-- Information supplied follows --

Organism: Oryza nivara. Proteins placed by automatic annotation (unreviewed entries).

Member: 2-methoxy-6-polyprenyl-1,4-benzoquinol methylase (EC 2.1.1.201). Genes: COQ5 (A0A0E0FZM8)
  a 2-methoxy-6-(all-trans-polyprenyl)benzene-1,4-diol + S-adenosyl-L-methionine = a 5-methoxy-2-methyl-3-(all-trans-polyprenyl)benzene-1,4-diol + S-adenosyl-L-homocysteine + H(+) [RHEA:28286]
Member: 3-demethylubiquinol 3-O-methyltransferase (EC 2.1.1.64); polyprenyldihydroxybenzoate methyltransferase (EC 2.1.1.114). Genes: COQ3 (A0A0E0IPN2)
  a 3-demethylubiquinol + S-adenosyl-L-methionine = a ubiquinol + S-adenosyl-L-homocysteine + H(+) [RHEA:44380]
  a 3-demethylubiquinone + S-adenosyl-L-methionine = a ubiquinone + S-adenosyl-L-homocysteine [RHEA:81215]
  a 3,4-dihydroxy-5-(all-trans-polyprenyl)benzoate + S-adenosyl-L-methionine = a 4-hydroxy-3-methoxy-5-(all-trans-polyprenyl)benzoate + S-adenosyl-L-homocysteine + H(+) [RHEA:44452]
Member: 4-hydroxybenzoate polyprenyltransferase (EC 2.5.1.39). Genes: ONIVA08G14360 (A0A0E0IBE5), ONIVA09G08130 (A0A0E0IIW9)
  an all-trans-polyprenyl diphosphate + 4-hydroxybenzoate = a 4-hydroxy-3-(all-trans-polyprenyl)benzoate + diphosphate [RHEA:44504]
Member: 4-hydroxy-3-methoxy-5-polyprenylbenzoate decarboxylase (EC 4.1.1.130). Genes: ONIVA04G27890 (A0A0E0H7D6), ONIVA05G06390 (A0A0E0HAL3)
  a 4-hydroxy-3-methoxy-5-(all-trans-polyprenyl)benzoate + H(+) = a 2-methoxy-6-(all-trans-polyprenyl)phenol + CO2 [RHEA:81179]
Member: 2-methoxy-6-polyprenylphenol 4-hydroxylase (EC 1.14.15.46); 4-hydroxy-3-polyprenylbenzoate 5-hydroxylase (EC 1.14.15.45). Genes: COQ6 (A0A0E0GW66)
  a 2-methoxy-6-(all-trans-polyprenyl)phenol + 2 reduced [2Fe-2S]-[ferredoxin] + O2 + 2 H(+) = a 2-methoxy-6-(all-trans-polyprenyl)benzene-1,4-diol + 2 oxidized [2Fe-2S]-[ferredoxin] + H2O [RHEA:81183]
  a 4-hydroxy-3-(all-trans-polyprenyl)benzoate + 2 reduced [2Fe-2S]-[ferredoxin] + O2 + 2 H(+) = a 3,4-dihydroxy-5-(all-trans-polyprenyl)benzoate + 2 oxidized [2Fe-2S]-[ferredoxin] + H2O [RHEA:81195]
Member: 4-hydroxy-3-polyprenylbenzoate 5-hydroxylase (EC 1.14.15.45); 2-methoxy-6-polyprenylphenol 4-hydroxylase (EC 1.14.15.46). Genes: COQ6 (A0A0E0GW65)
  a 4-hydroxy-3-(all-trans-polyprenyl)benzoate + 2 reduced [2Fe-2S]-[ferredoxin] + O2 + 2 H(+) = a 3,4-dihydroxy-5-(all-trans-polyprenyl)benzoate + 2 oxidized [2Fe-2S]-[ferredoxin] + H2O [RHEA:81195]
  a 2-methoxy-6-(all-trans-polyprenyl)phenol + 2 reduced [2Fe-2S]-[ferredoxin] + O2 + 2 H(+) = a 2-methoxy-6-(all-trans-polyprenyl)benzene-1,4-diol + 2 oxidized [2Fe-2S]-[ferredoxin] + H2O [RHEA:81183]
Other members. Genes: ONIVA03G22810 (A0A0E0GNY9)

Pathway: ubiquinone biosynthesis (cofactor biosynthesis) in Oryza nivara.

-- Information supplied concluded --
-- Information supplied follows --

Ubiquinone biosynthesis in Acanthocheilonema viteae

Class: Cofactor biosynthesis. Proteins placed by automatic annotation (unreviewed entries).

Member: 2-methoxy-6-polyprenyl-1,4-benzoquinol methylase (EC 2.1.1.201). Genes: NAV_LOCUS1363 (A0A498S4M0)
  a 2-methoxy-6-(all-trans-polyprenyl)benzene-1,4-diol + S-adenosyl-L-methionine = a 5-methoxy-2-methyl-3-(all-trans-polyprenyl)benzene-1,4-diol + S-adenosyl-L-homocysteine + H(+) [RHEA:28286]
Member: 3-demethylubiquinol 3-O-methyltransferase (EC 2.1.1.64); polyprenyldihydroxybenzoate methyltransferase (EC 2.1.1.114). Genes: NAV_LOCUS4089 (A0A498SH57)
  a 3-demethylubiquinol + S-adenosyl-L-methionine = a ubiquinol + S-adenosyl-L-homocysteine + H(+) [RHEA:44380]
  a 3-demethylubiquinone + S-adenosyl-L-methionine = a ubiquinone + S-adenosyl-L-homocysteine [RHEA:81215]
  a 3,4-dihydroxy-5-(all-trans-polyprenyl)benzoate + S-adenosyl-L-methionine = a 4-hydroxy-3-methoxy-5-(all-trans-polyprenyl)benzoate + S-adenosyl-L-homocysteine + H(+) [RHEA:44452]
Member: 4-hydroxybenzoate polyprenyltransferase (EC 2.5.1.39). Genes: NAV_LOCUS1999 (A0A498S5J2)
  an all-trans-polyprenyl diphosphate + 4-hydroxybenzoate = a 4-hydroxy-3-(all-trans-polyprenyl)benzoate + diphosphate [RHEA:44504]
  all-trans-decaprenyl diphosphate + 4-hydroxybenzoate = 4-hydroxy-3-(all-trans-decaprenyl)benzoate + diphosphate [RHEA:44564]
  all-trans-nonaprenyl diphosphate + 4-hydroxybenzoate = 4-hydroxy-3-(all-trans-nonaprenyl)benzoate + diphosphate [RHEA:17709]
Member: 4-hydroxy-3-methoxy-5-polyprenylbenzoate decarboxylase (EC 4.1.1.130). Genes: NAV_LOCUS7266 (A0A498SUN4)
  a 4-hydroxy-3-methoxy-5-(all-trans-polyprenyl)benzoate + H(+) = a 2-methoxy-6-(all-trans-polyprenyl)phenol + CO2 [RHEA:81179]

-- Information supplied concluded --

What is required:
Every line that contains the string "biosynthesis" should be copied from the entries.

Response to this exercise:
Pathway: ubiquinone biosynthesis (cofactor biosynthesis) in Oryza nivara.
Ubiquinone biosynthesis in Acanthocheilonema viteae
Class: Cofactor biosynthesis. Proteins placed by automatic annotation (unreviewed entries).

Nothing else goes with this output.